New from Japan: Anime Film Reviews
Around 1995, Japanese animation (anime) began pouring into North America, Europe and across the globe in video form. Most of these titles were unknown outside of Japan and never covered by animation journals. Whether a title is highly popular or very obscure, a high-quality theatrical feature or a cheap and unimaginative direct-to-video release, they all look the same on a store shelf. Therefore, Animation World Magazine will regularly review several new releases (including re-releases not previously covered) that have merit.
Arjuna. V.1, Rebirth. V.2, Journey. V.3, Conflicts. V.4, Understanding.
Arjuna is an unusually provocative and message-heavy series from concept-creator and director Kawamori, a fan-favorite for his development of exciting, yet thought-provoking works like Macross Plus and The Vision of Escaflowne. Arjuna is a strongly pro-environmental sci-fi/fantasy based upon Hindu/Buddhist themes of the oneness of all life on earth, and that the earth itself has a planetary consciousness/soul.
Juna Ariyoshi and Tokio Oshima are two high-school students, more than friends but too young to know whether they are really lovers or not. A highway accident leaves Juna suspended between life and death, where she is recruited "to save the Earth" by Chris Hawken, a physically crippled, but mentally powerful telepath working for a secret global organization devoted to staving off planetary ecological collapse. Juna has the latent psychic power to become Arjuna, a spiritual warrior with the ability to fight off the Raaja, fearsome ectoplasmic monsters that are spontaneously generating in ever-growing numbers. Frustratingly, Chris refuses to instruct Juna on how she is to do this, saying that she must figure it out on her own.
Arjuna's battles against the Raaja are the standard slowly escalating sci-fi menace of many anime TV series (although a higher-quality CGI/2D mix than most); what is different is the nature of the menace. It is soon obvious to the viewer (if not Juna) that the Raaja are huge enlargements of microscopic intestinal bacteria and cancer cells being generated by the earth itself at sites of particularly gross pollution. Kawamori does not blame only the convenient targets of greedy giant industries, but all of us for our wasteful modern lifestyles. Juna's classmates' favorite hangout spot is a U.S.-style fast-food chain blatantly named "Merikan Burger," where the kids order burgers so huge that they only eat half and toss the rest in the trash (while millions are starving in Africa).
Juna and her video-game junkie boyfriend become the two sides of a Greek chorus; Tokio symbolizes the conspicuous consumption of industrialized society, unable to understand why Juna has become such a puritan, unable to eat food stuffed with "safe" chemical additives, while Juna is unable to get through to him that his casual wastefuness (multiplied by the whole population of urban civilization) is causing the Raaja that are now blighting all crops, contaminating all water, causing meltdowns in nuclear power plants, and building up to the destruction of the Van Allen radiation belt and a polar shift, which will destroy most life on earth.

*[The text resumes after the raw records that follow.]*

Organism: Triticum dicoccoides
Source: MapMan bin assignment (PLAZA 5.0)

Pre-40S nuclear assembly (58):
LOC119300716, LOC119327910, LOC119365947, LOC119317739, TRIDC5BG024570, TRIDC1BG011490, TRIDC6BG051910, TRIDC7BG060790, LOC119269335, TRIDC5BG021550, LOC119310991, TRIDC1AG009290, LOC119287313, LOC119328946, LOC119329365, TRIDC2AG078380, LOC119303538, TRIDC5AG020730, TRIDC2BG025750, LOC119366426, LOC119338082, TRIDC5AG006570, TRIDC6BG013590, LOC119287621, LOC119330608,
LOC119307050, LOC119362858, TRIDC5BG024360, TRIDC5AG042720, LOC119349028, LOC119335377, TRIDC1AG055600, LOC119291804, LOC119294986, LOC119365319, TRIDC2AG022480, TRIDC2AG064950, TRIDC3BG054260, LOC119312195, LOC119314633, LOC119356714, LOC119275595, LOC119337070, TRIDC2AG063940, LOC119286704, TRIDC2AG019440, TRIDC5AG023420, TRIDC2AG036770, LOC119356163, TRIDC2BG069370,
TRIDC5BG007670, TRIDC2BG068140, TRIDC7BG039260, LOC119363919, TRIDC7BG067260, TRIDC4BG010920, TRIDC3AG021970, TRIDC4AG039140

Pre-40S nuclear export (8):
LOC119269918 TRIDC2BG023100 LOC119310617 LOC119275531 LOC119277929 TRIDC5AG040130 LOC119267658 TRIDC2AG019280

MapMan bin: Protein biosynthesis > ribosome biogenesis > small ribosomal subunit (SSU) > SSU processome
Identifier: 17.1.3.2
Parent terms: is a Protein biosynthesis > ribosome biogenesis > small ribosomal subunit (SSU)
Child terms with annotated genes: Protein biosynthesis > ribosome biogenesis > small ribosomal subunit (SSU) > SSU processome > pre-40S ribosomal subunit nuclear assembly (58); Protein biosynthesis > ribosome biogenesis > small ribosomal subunit (SSU) > SSU processome > pre-40S ribosomal subunit nuclear export (8)
MapMan bin: Protein biosynthesis > organelle machinery > translation initiation
Species: Cenchrus purpureus
Database: MapMan bin assignment (PLAZA 5.0)
Identifier: 17.7.3
Parent terms: is a Protein biosynthesis > organelle machinery
Child terms with annotated genes: Protein biosynthesis > organelle machinery > translation initiation > methionyl-tRNA formyltransferase (2); Protein biosynthesis > organelle machinery > translation initiation > initiation factor (IF-1) (1); Protein biosynthesis > organelle machinery > translation initiation > initiation factor (IF-2) (3); Protein biosynthesis > organelle machinery > translation initiation > initiation factor (IF-3) (6)

Protein biosynthesis > organelle machinery > translation initiation > methionyl-tRNA formyltransferase (2):
- GWHGAORA044392
- GWHGAORA032034

Protein biosynthesis > organelle machinery > translation initiation > initiation factor (IF-1) (1):
- GWHGAORA036305

Protein biosynthesis > organelle machinery > translation initiation > initiation factor (IF-2) (3):
- GWHGAORA061302
- GWHGAORA022836
- GWHGAORA061790

Protein biosynthesis > organelle machinery > translation initiation > initiation factor (IF-3) (6):
- GWHGAORA014735
- GWHGAORA025593
- GWHGAORA034488
- GWHGAORA061095
- GWHGAORA064446
- GWHGAORA064453
MapMan bin: RNA biosynthesis > RNA polymerase II-dependent transcription > upstream transcription pausing > regulatory protein (BDR)
Species: Trochodendron aralioides
Database: MapMan bin assignment (PLAZA 5.0)
Identifier: 15.3.7.1
Parent terms: is a RNA biosynthesis > RNA polymerase II-dependent transcription > upstream transcription pausing

Genes assigned to this bin (2):
- TAR383G1012
- TAR624G0964
AGORA2 Klebsiella oxytoca ERR2221399: Heme synthesis
Organism: Klebsiella oxytoca ERR2221399
9 reactions and 8 genes.
Reactions are grouped by the subsystem they have in other AGORA2 strains.

1. Ferrochelatase, Cytosol
   Fe2+ + Protoporphyrin => 2 H+ + Protoheme  (cytoplasm)
   Genes: ERR2221399.contigs.RAST.CDS.1688

2. Heme O synthase, EC 2.5.1.-
   Farnesyl diphosphate + H2O + Protoheme => Heme O + Diphosphate  (cytoplasm)
   Genes: ERR2221399.contigs.RAST.CDS.1762

3. glutamate-1-semialdehyde aminotransferase, EC 5.4.3.8
   L-Glutamate 1-semialdehyde <=> 5-Amino-4-oxopentanoate  (cytoplasm)
   Genes: ERR2221399.contigs.RAST.CDS.1226

4. Porphobilinogen Synthase, EC 4.2.1.24
   2 5-Amino-4-oxopentanoate => 2 H2O + H+ + Porphobilinogen  (cytoplasm)
   Genes: ERR2221399.contigs.RAST.CDS.1866

5. Hydroxymethylbilane Synthase, EC 2.5.1.61, 4.3.1.8
   H2O + 4 Porphobilinogen => Hydroxymethylbilane + 4 Ammonium  (cytoplasm)
   Genes: ERR2221399.contigs.RAST.CDS.634

6. Uroporphyrinogen-Iii Synthase, EC 4.2.1.75
   Hydroxymethylbilane => H2O + Uroporphyrinogen III  (cytoplasm)
   Genes: ERR2221399.contigs.RAST.CDS.633

7. Uroporphyrinogen Decarboxylase (Uroporphyrinogen Iii), EC 4.1.1.37
   4 H+ + Uroporphyrinogen III => 4 CO2 + Coproporphyrinogen III  (cytoplasm)
   Genes: ERR2221399.contigs.RAST.CDS.312

8. Coproporphyrinogen Oxidase (O2 Required), EC 1.3.3.3
   Coproporphyrinogen III + 2 H+ + O2 => 2 CO2 + 2 H2O + Protoporphyrinogen IX  (cytoplasm)
   Genes: ERR2221399.contigs.RAST.CDS.2297

9. uroporphyrinogen decarboxylase (uroporphyrinogen I), EC 4.1.1.37
   UroporphyrinogenI + 4 H+ => 4 CO2 + Coproporphyrinogen I  (cytoplasm)
   Genes: ERR2221399.contigs.RAST.CDS.312
# Zfp57
Organism: Rattus norvegicus (translated from human by orthology)
Evidence: text mining, prediction, high-throughput screens or automatic expansion of pathway diagrams; not curated as such by hand
Identifier: A0JPK3
Protein name: Zinc finger protein 57

Text-mined or predicted regulation:
Transcription factors without a cited paper, each regulates transcription of Zfp57: A0A8I5ZMQ8, Egr1 [PAZAR, DoRothEA confidence D]
MapMan bin: Protein homeostasis > ubiquitin-proteasome system > ubiquitin-fold protein deconjugation > RUB deconjugation > COP9 signalosome complex
Species: Setaria viridis
Database: MapMan bin assignment (PLAZA 5.0)
Identifier: 19.2.3.3.1
Parent terms: is a Protein homeostasis > ubiquitin-proteasome system > ubiquitin-fold protein deconjugation > RUB deconjugation
Child terms with annotated genes: Protein homeostasis > ubiquitin-proteasome system > ubiquitin-fold protein deconjugation > RUB deconjugation > COP9 signalosome complex > component CSN1 (1); Protein homeostasis > ubiquitin-proteasome system > ubiquitin-fold protein deconjugation > RUB deconjugation > COP9 signalosome complex > component CSN2 (1); Protein homeostasis > ubiquitin-proteasome system > ubiquitin-fold protein deconjugation > RUB deconjugation > COP9 signalosome complex > component CSN3 (1); Protein homeostasis > ubiquitin-proteasome system > ubiquitin-fold protein deconjugation > RUB deconjugation > COP9 signalosome complex > component CSN4 (1); Protein homeostasis > ubiquitin-proteasome system > ubiquitin-fold protein deconjugation > RUB deconjugation > COP9 signalosome complex > component CSN5 (1); Protein homeostasis > ubiquitin-proteasome system > ubiquitin-fold protein deconjugation > RUB deconjugation > COP9 signalosome complex > component CSN6 (1); Protein homeostasis > ubiquitin-proteasome system > ubiquitin-fold protein deconjugation > RUB deconjugation > COP9 signalosome complex > component CSN7 (1); Protein homeostasis > ubiquitin-proteasome system > ubiquitin-fold protein deconjugation > RUB deconjugation > COP9 signalosome complex > component CSN8 (1)

Protein homeostasis > ubiquitin-proteasome system > ubiquitin-fold protein deconjugation > RUB deconjugation > COP9 signalosome complex > component CSN1 (1):
LOC117839201

Protein homeostasis > ubiquitin-proteasome system > ubiquitin-fold protein deconjugation > RUB deconjugation > COP9 signalosome complex > component CSN2 (1):
LOC117859245

Protein homeostasis > ubiquitin-proteasome system > ubiquitin-fold protein deconjugation > RUB deconjugation > COP9 signalosome complex > component CSN3 (1):
Sevir.6G082400

Protein homeostasis > ubiquitin-proteasome system > ubiquitin-fold protein deconjugation > RUB deconjugation > COP9 signalosome complex > component CSN4 (1):
LOC117839652

Protein homeostasis > ubiquitin-proteasome system > ubiquitin-fold protein deconjugation > RUB deconjugation > COP9 signalosome complex > component CSN5 (1):
LOC117850325

Protein homeostasis > ubiquitin-proteasome system > ubiquitin-fold protein deconjugation > RUB deconjugation > COP9 signalosome complex > component CSN6 (1):
LOC117860916

Protein homeostasis > ubiquitin-proteasome system > ubiquitin-fold protein deconjugation > RUB deconjugation > COP9 signalosome complex > component CSN7 (1):
- LOC117845362 (COP9 signalosome complex subunit 7)

Protein homeostasis > ubiquitin-proteasome system > ubiquitin-fold protein deconjugation > RUB deconjugation > COP9 signalosome complex > component CSN8 (1):
LOC117865238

Kawamori's skillful direction, attractive character art by Takahiro Kishida, haunting music by Yoko Kanno and high-quality (for a TV series) animation by the Satelight studio, hold more for viewers than might otherwise be expected given the heavy-handed Save The Planet message. Earth Girl Arjuna (the Japanese title) was 12 half-hour episodes broadcast from January 9 through March 27, 2001. This DVD adds additional footage to some of them plus an entire extra episode to enhance the didacticism. Arjuna was somewhat notorious for having almost no merchandising, since practically any of the usual toys and knickknacks would be ludicrously at odds with the constant message against buying unnecessary consumer goods.
TV series (13 episodes), 2001. Director: Shoji Kawamori. V.1, 3 episodes/75 minutes; v.2, 4 episodes/100 minutes; v.3, 4 episodes/110 minutes; v.4, 2 episodes/70 minutes. Price & format: DVD bilingual $29.98. Distributor: Bandai Entertainment.